If the pernet exit happens runs concurrently the pre_exit callback finds
the table via xt_find_table() and passes the NULL ops pointer to
nf_unregister_net_hooks(), causing a NULL dereference:
general protection fault in nf_unregister_net_hooks+0xbc/0x150
RIP: nf_unregister_net_hooks (net/netfilter/core.c:613)
Call Trace:
ipt_unregister_table_pre_exit
iptable_mangle_net_pre_exit
ops_pre_exit_list
cleanup_net
Fix by moving the ops allocation into the xtables core so the table is
never in the list without valid ops. Also ensure the table is no longer
processing packets before its torn down on error unwind.

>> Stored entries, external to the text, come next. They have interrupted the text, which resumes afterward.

Gibberellin signaling

Organism: Daucus carota
Source: Plant Reactome R-DCA-5679411; GO: gibberellin mediated signaling pathway (GO:0010476)

Inferred computationally, by protein orthology, from the curated rice pathway; names of forms and residue numbers follow that pathway's proteins.

Parent pathway: Hormone signaling, transport, and metabolism

Steps (the source gives no order; links and order are inferred where one step's product is used by another):

(1) GID1 binds GA4
Inputs: GA4 [cytosol] + Homologues of GID1 (LOC_Os05g33730) [cytosol]
Outputs: GA-GID1 complex [nucleoplasm]
Where:
  GA4 = gibberellin A4
  Homologues of GID1 (LOC_Os05g33730) = any of LOC108223835, LOC108214446, LOC108200079, LOC108203140, LOC108215130
  GA-GID1 complex = complex of GA4, Homologues of GID1 (LOC_Os05g33730)
Next: step 3, step 2

(2) Transport of GA-GID1 complex to nucleus
Inputs: GA-GID1 complex
Outputs: GA-GID1 complex
Location: nucleoplasm
Next: step 3

(3) GA-GID1 complex binds SLR1/DELLA like
Inputs: GA-GID1 complex + Homologues of SLR1
Outputs: GID1-GA-DELLA complex
Location: nucleoplasm
Where:
  Homologues of SLR1 = any of LOC108202727, LOC108209571
  GID1-GA-DELLA complex = complex of GA-GID1 complex, Homologues of SLR1

(4) GID1-GA-DELLA/SLR1/GID2 polyubiquitination and degradation
Inputs: GID1-GA-DELLA/SLR1/ GID2 [nucleoplasm]
Outputs: polyubquitination and proteosomal degradation of DELLA/SLR1
Where:
  GID1-GA-DELLA/SLR1/ GID2 = complex of GID1-GA-DELLA complex, Ghost homologue of GID 2 (LOC_Os02g36974)

(5) IDD-like-regulated transcription
Inputs: IDD like
Outputs: IDD induced transcription
Location: nucleoplasm
Activated by: Homologues of SLR1
Where:
  IDD like = any of LOC108210269, Homologues of IDD like (LOC_Os08g36390)
  Homologues of IDD like (LOC_Os08g36390) = any of LOC108197356, LOC108200512

(6) BZR/BES-regulated transcription
Inputs: BZR/BES
Outputs: BZR regulated transcription
Location: nucleoplasm
Negative regulators: Homologues of SLR1
Where:
  BZR/BES = any of Homologues of BES like (LOC_Os07g39220), Homologues of BZR1 (LOC_Os01g10610)
  Homologues of BES like (LOC_Os07g39220) = any of LOC108219018, LOC108215277, LOC108223845, LOC108223871
  Homologues of BZR1 (LOC_Os01g10610) = any of LOC108226987, LOC108220643

Members (16): LOC108197356, LOC108200079, LOC108200512, LOC108202727, LOC108203140, LOC108209571, LOC108210269, LOC108214446, LOC108215130, LOC108215277, LOC108219018, LOC108220643, LOC108223835, LOC108223845, LOC108223871, LOC108226987
Further reactions
* 5-Phosphoribosylamine => 5'-Phosphoribosylglycinamide. ATP + 5-Phosphoribosylamine + Glycine <=> ADP + Orthophosphate + 5'-Phosphoribosylglycinamide (R04144, EC 6.3.4.13). Catalysed by phosphoribosylamine---glycine ligase: UABHE_006572.
* 1-(5'-Phosphoribosyl)-5-amino-4-(N-succinocarboxamide)-imidazole <=> 1-(5'-Phosphoribosyl)-5-amino-4-imidazolecarboxamide. 1-(5'-Phosphoribosyl)-5-amino-4-(N-succinocarboxamide)-imidazole <=> Fumarate + 1-(5'-Phosphoribosyl)-5-amino-4-imidazolecarboxamide (R04559, EC 4.3.2.2). Catalysed by adenylosuccinate lyase: UABHE_005495.
* D-Ribose 5-phosphate => 5-Phospho-alpha-D-ribose 1-diphosphate. ATP + D-Ribose 5-phosphate <=> AMP + 5-Phospho-alpha-D-ribose 1-diphosphate (R01049, EC 2.7.6.1). Catalysed by ribose-phosphate pyrophosphokinase: UABHE_002600.
* Adenine => Hypoxanthine. Adenine + H2O <=> Hypoxanthine + Ammonia (R01244, EC 3.5.4.2). Catalysed by adenine deaminase: ade (UABHE_001877).
* Hypoxanthine => IMP. IMP + Diphosphate <=> Hypoxanthine + 5-Phospho-alpha-D-ribose 1-diphosphate (R01132, EC 2.4.2.8). Catalysed by hypoxanthine phosphoribosyltransferase: hpt (UABHE_002609).
* Adenine <=> Deoxyadenosine. Deoxyadenosine + Orthophosphate <=> Adenine + 2-Deoxy-D-ribose 1-phosphate (R02557, EC 2.4.2.1). Catalysed by purine-nucleoside phosphorylase: UABHE_005331.
* dAMP <=> dADP. ATP + dAMP <=> ADP + dADP (R01547, EC 2.7.4.3). Catalysed by adenylate kinase: UABHE_000439.
* dADP <=> dATP. ATP + dADP <=> ADP + dATP (R01137, EC 2.7.4.6). Catalysed by nucleoside-diphosphate kinase: ndk.
* dAMP <=> Deoxyadenosine. dAMP + H2O <=> Deoxyadenosine + Orthophosphate (R02088, EC 3.1.3.5). Catalysed by 5'/3'-nucleotidase: surE; 5'-nucleotidase / UDP-sugar diphosphatase: UABHE_006111.
* Deoxyadenosine => Deoxyinosine. Deoxyadenosine + H2O <=> Deoxyinosine + Ammonia (R02556, EC 3.5.4.4). Catalysed by adenosine deaminase: add.
* Deoxyinosine <=> Hypoxanthine. Deoxyinosine + Orthophosphate <=> Hypoxanthine + 2-Deoxy-D-ribose 1-phosphate (R02748, EC 2.4.2.1). Catalysed by purine-nucleoside phosphorylase: UABHE_005331.
* Adenosine <=> AMP. ATP + Adenosine <=> ADP + AMP (R00185, EC 2.7.1.20). Catalysed by adenosine kinase: UABHE_002688.
* Adenosine <=> Adenine. Adenosine + Orthophosphate <=> Adenine + alpha-D-Ribose 1-phosphate (R01561, EC 2.4.2.1). Catalysed by purine-nucleoside phosphorylase: UABHE_005331.
* Xanthine => Xanthosine 5'-phosphate. Xanthosine 5'-phosphate + Diphosphate <=> Xanthine + 5-Phospho-alpha-D-ribose 1-diphosphate (R02142, EC 2.4.2.8). Catalysed by hypoxanthine phosphoribosyltransferase: hpt.
* Xanthosine 5'-phosphate => Xanthosine. Xanthosine 5'-phosphate + H2O <=> Xanthosine + Orthophosphate (R02719, EC 3.1.3.5). Catalysed by 5'/3'-nucleotidase: surE; 5'-nucleotidase / UDP-sugar diphosphatase: UABHE_006111.
* Xanthosine <=> Xanthine. Xanthosine + Orthophosphate <=> Xanthine + alpha-D-Ribose 1-phosphate (R02297, EC 2.4.2.1). Catalysed by purine-nucleoside phosphorylase: UABHE_005331.
* Carbamoyl phosphate => HCO3- + Ammonia. ATP + Ammonia + HCO3- <=> ADP + Carbamoyl phosphate + H2O (R00150, EC 2.7.2.2). Catalysed by carbamate kinase: arcC (UABHE_006444).
* P1,P4-Bis(5'-adenosyl)tetraphosphate => ATP. P1,P4-Bis(5'-adenosyl)tetraphosphate + H2O <=> ATP + AMP (R00184, EC 3.6.1.17). Catalysed by bis(5'-nucleosidyl)-tetraphosphatase: UABHE_002975.
* ATP => ADP. ATP + H2O <=> ADP + Orthophosphate (R00086, EC 3.6.1.15). Catalysed by nucleoside-triphosphatase: UABHE_000964.
* ATP => 3',5'-Cyclic AMP. ATP <=> 3',5'-Cyclic AMP + Diphosphate (R00089, EC 4.6.1.1). Catalysed by adenylate cyclase: UABHE_002261, UABHE_004211; adenylate cyclase, class 2: cyaB (UABHE_000188).
* ATP => dATP. ATP + Formate <=> dATP + CO2 + H2O (R11634, EC 1.1.98.6). Catalysed by ribonucleoside-triphosphate reductase (formate): nrdD (UABHE_005902).
* GMP => IMP. IMP + Ammonia + NADP+ <=> GMP + NADPH + H+ (R01134, EC 1.7.1.7). Catalysed by GMP reductase: UABHE_001073.
* Guanine => GMP. GMP + Diphosphate <=> Guanine + 5-Phospho-alpha-D-ribose 1-diphosphate (R01229, EC 2.4.2.8). Catalysed by hypoxanthine phosphoribosyltransferase: hpt.
* dGDP <=> dGTP. ATP + dGDP <=> ADP + dGTP (R01857, EC 2.7.4.6). Catalysed by nucleoside-diphosphate kinase: ndk.
* dGTP => dGMP. dGTP + H2O <=> dGMP + Diphosphate (R01855, EC 3.6.1.-). Catalysed by XTP/dITP diphosphohydrolase: rdgB (UABHE_002437).
* dGMP <=> Deoxyguanosine. dGMP + H2O <=> Deoxyguanosine + Orthophosphate (R01968, EC 3.1.3.5). Catalysed by 5'/3'-nucleotidase: surE; 5'-nucleotidase / UDP-sugar diphosphatase: UABHE_006111.
* dGMP <=> dGDP. ATP + dGMP <=> ADP + dGDP (R02090, EC 2.7.4.8). Catalysed by guanylate kinase: gmk.
* N6-Succino-2-amino-2'-deoxyadenylate => dZMP. N6-Succino-2-amino-2'-deoxyadenylate <=> dZMP + Fumarate (R12851, EC 4.3.2.2). Catalysed by adenylosuccinate lyase: UABHE_005495.
* dZMP => dZDP. dZMP + ATP <=> dZDP + ADP (R12852, EC 2.7.4.8). Catalysed by guanylate kinase: gmk.
* dZDP => dZTP. dZDP + ATP <=> dZTP + ADP (R12853, EC 2.7.4.6). Catalysed by nucleoside-diphosphate kinase: ndk.
* Deoxyguanosine <=> Guanine. Deoxyguanosine + Orthophosphate <=> Guanine + 2-Deoxy-D-ribose 1-phosphate (R01969, EC 2.4.2.1). Catalysed by purine-nucleoside phosphorylase: UABHE_005331.
* GTP => 3',5'-Cyclic GMP. GTP <=> 3',5'-Cyclic GMP + Diphosphate (R00434, EC 4.6.1.1). Catalysed by adenylate cyclase: UABHE_002261, UABHE_004211; adenylate cyclase, class 2: cyaB.
* GTP => P1,P4-Bis(5'-guanosyl) tetraphosphate. P1,P4-Bis(5'-guanosyl) tetraphosphate + H2O <=> GTP + GMP (R01232, EC 3.6.1.17). Catalysed by bis(5'-nucleosidyl)-tetraphosphatase: UABHE_002975.
* GTP => dGTP. GTP + Formate <=> dGTP + CO2 + H2O (R11633, EC 1.1.98.6). Catalysed by ribonucleoside-triphosphate reductase (formate): nrdD.
* IDP <=> ITP. ATP + IDP <=> ADP + ITP (R00722, EC 2.7.4.6). Catalysed by nucleoside-diphosphate kinase: ndk.
* ITP => IMP. ITP + H2O <=> IMP + Diphosphate (R00720, EC 3.6.1.66). Catalysed by XTP/dITP diphosphohydrolase: rdgB.
* ADP-ribose => D-Ribose 5-phosphate. ADP-ribose + H2O <=> AMP + D-Ribose 5-phosphate (R01054, EC 3.6.1.13, 3.6.1.-). Catalysed by ADP-ribose diphosphatase: UABHE_006079; ADP compounds hydrolase: UABHE_006255.
* alpha-D-Ribose 1-phosphate <=> D-Ribose 5-phosphate (R01057, EC 5.4.2.2, 5.4.2.7). Catalysed by phosphopentomutase: UABHE_004876; phosphomannomutase / phosphoglucomutase: UABHE_001311.
* P1,P4-Bis(5'-xanthosyl) tetraphosphate => XTP. P1,P4-Bis(5'-xanthosyl) tetraphosphate + H2O <=> XTP + Xanthosine 5'-phosphate (R02805, EC 3.6.1.17). Catalysed by bis(5'-nucleosidyl)-tetraphosphatase: UABHE_002975.
* XTP => Xanthosine 5'-phosphate. XTP + H2O <=> Xanthosine 5'-phosphate + Diphosphate (R02720, EC 3.6.1.66). Catalysed by XTP/dITP diphosphohydrolase: rdgB.
* dIDP <=> dITP. ATP + dIDP <=> ADP + dITP (R03530, EC 2.7.4.6). Catalysed by nucleoside-diphosphate kinase: ndk.
* dITP => 2'-Deoxyinosine 5'-phosphate. dITP + H2O <=> 2'-Deoxyinosine 5'-phosphate + Diphosphate (R03531, EC 3.6.1.66). Catalysed by XTP/dITP diphosphohydrolase: rdgB.
* 2',3'-Cyclic AMP => 3'-AMP. 2',3'-Cyclic AMP + H2O <=> 3'-AMP (R03537, EC 3.1.4.16). Catalysed by 2',3'-cyclic-nucleotide 2'-phosphodiesterase / 3'-nucleotidase: UABHE_002444.
* 3'-AMP => Adenosine. 3'-AMP + H2O <=> Adenosine + Orthophosphate (R01562, EC 3.1.3.6). Catalysed by 2',3'-cyclic-nucleotide 2'-phosphodiesterase / 3'-nucleotidase: UABHE_002444; 5'/3'-nucleotidase: surE.
* 2',3'-Cyclic GMP => Guanosine 3'-phosphate. 2',3'-Cyclic GMP + H2O <=> Guanosine 3'-phosphate (R05135, EC 3.1.4.16). Catalysed by 2',3'-cyclic-nucleotide 2'-phosphodiesterase / 3'-nucleotidase: UABHE_002444.
* Guanosine 3'-phosphate => Guanosine. Guanosine 3'-phosphate + H2O <=> Guanosine + Orthophosphate (R02148, EC 3.1.3.6). Catalysed by 2',3'-cyclic-nucleotide 2'-phosphodiesterase / 3'-nucleotidase: UABHE_002444; 5'/3'-nucleotidase: surE.
* Sulfate => Adenylyl sulfate. ATP + Sulfate <=> Diphosphate + Adenylyl sulfate (R00529, EC 2.7.7.4). Catalysed by bifunctional enzyme CysN/CysC: UABHE_006567; sulfate adenylyltransferase subunit 2: cysD (UABHE_006566).
* Adenylyl sulfate => 3'-Phosphoadenylyl sulfate. ATP + Adenylyl sulfate <=> ADP + 3'-Phosphoadenylyl sulfate (R00509, EC 2.7.1.25). Catalysed by adenylylsulfate kinase: cysC (UABHE_006436); bifunctional enzyme CysN/CysC: UABHE_006567.
Cholesterol biosynthesis in Ursus americanus

Class: Steroid biosynthesis. Proteins placed by automatic annotation (unreviewed entries).

Member: Delta(14)-sterol reductase (EC 1.3.1.70). Genes: TM7SF2 (A0A452R9Q3)
  4,4-dimethyl-5alpha-cholesta-8,24-dien-3beta-ol + NADP(+) = 4,4-dimethyl-5alpha-cholesta-8,14,24-trien-3beta-ol + NADPH + H(+) [RHEA:18561]
  4,4-dimethyl-8,14-cholestadien-3beta-ol + NADPH + H(+) = 4,4-dimethyl-5alpha-cholest-8-en-3beta-ol + NADP(+) [RHEA:46812]
  5alpha-cholest-8,14-dien-3beta-ol + NADPH + H(+) = 5alpha-cholest-8-en-3beta-ol + NADP(+) [RHEA:46456]
Member: diphosphomevalonate decarboxylase (EC 4.1.1.33). Genes: MVD (A0A452S1J2)
  (R)-5-diphosphomevalonate + ATP = isopentenyl diphosphate + ADP + CO2 + phosphate [RHEA:23732]
Member: 7-dehydrocholesterol reductase (EC 1.3.1.21); cholesterol-5,6-oxide hydrolase (EC 3.3.2.11). Genes: DHCR7 (A0A452RZ26)
  cholesterol + NADP(+) = 7-dehydrocholesterol + NADPH + H(+) [RHEA:23984]
  7-dehydrodesmosterol + NADPH + H(+) = desmosterol + NADP(+) [RHEA:46740]
  5,6alpha-epoxy-5alpha-cholestan-3beta-ol + H2O = 5alpha-cholestane-3beta,5,6beta-triol [RHEA:11964]
  5,6beta-epoxy-5beta-cholestan-3beta-ol + H2O = 5alpha-cholestane-3beta,5,6beta-triol [RHEA:15113]
Member: Delta(14)-sterol reductase (EC 1.3.1.70). Genes: TM7SF2 (A0A452R9V4), LBR (A0A452S3T9)
  5alpha-cholest-8,14-dien-3beta-ol + NADPH + H(+) = 5alpha-cholest-8-en-3beta-ol + NADP(+) [RHEA:46456]
  4,4-dimethyl-8,14-cholestadien-3beta-ol + NADPH + H(+) = 4,4-dimethyl-5alpha-cholest-8-en-3beta-ol + NADP(+) [RHEA:46812]
  4,4-dimethyl-5alpha-cholesta-8,24-dien-3beta-ol + NADP(+) = 4,4-dimethyl-5alpha-cholesta-8,14,24-trien-3beta-ol + NADPH + H(+) [RHEA:18561]
Member: Delta(14)-sterol reductase (EC 1.3.1.70). Genes: LBR (A0A452S3R9)
  4,4-dimethyl-8,14-cholestadien-3beta-ol + NADPH + H(+) = 4,4-dimethyl-5alpha-cholest-8-en-3beta-ol + NADP(+) [RHEA:46812]
  5alpha-cholest-8,14-dien-3beta-ol + NADPH + H(+) = 5alpha-cholest-8-en-3beta-ol + NADP(+) [RHEA:46456]
  4,4-dimethyl-5alpha-cholesta-8,24-dien-3beta-ol + NADP(+) = 4,4-dimethyl-5alpha-cholesta-8,14,24-trien-3beta-ol + NADPH + H(+) [RHEA:18561]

nf_register_net_hooks might have published at least one hook; call
synchronize_rcu() if there was an error.
audit log register message gets deferred until all operations have
passed, this avoids need to emit another ureg message in case of
error unwinding.
Based on earlier patch by Tristan Madani.
Fixes: f9006acc8dfe5 ("netfilter: arp_tables: pass table pointer via nf_hook_ops")
Fixes: ee177a54413a ("netfilter: ip6_tables: pass table pointer via nf_hook_ops")
Fixes: ae689334225f ("netfilter: ip_tables: pass table pointer via nf_hook_ops")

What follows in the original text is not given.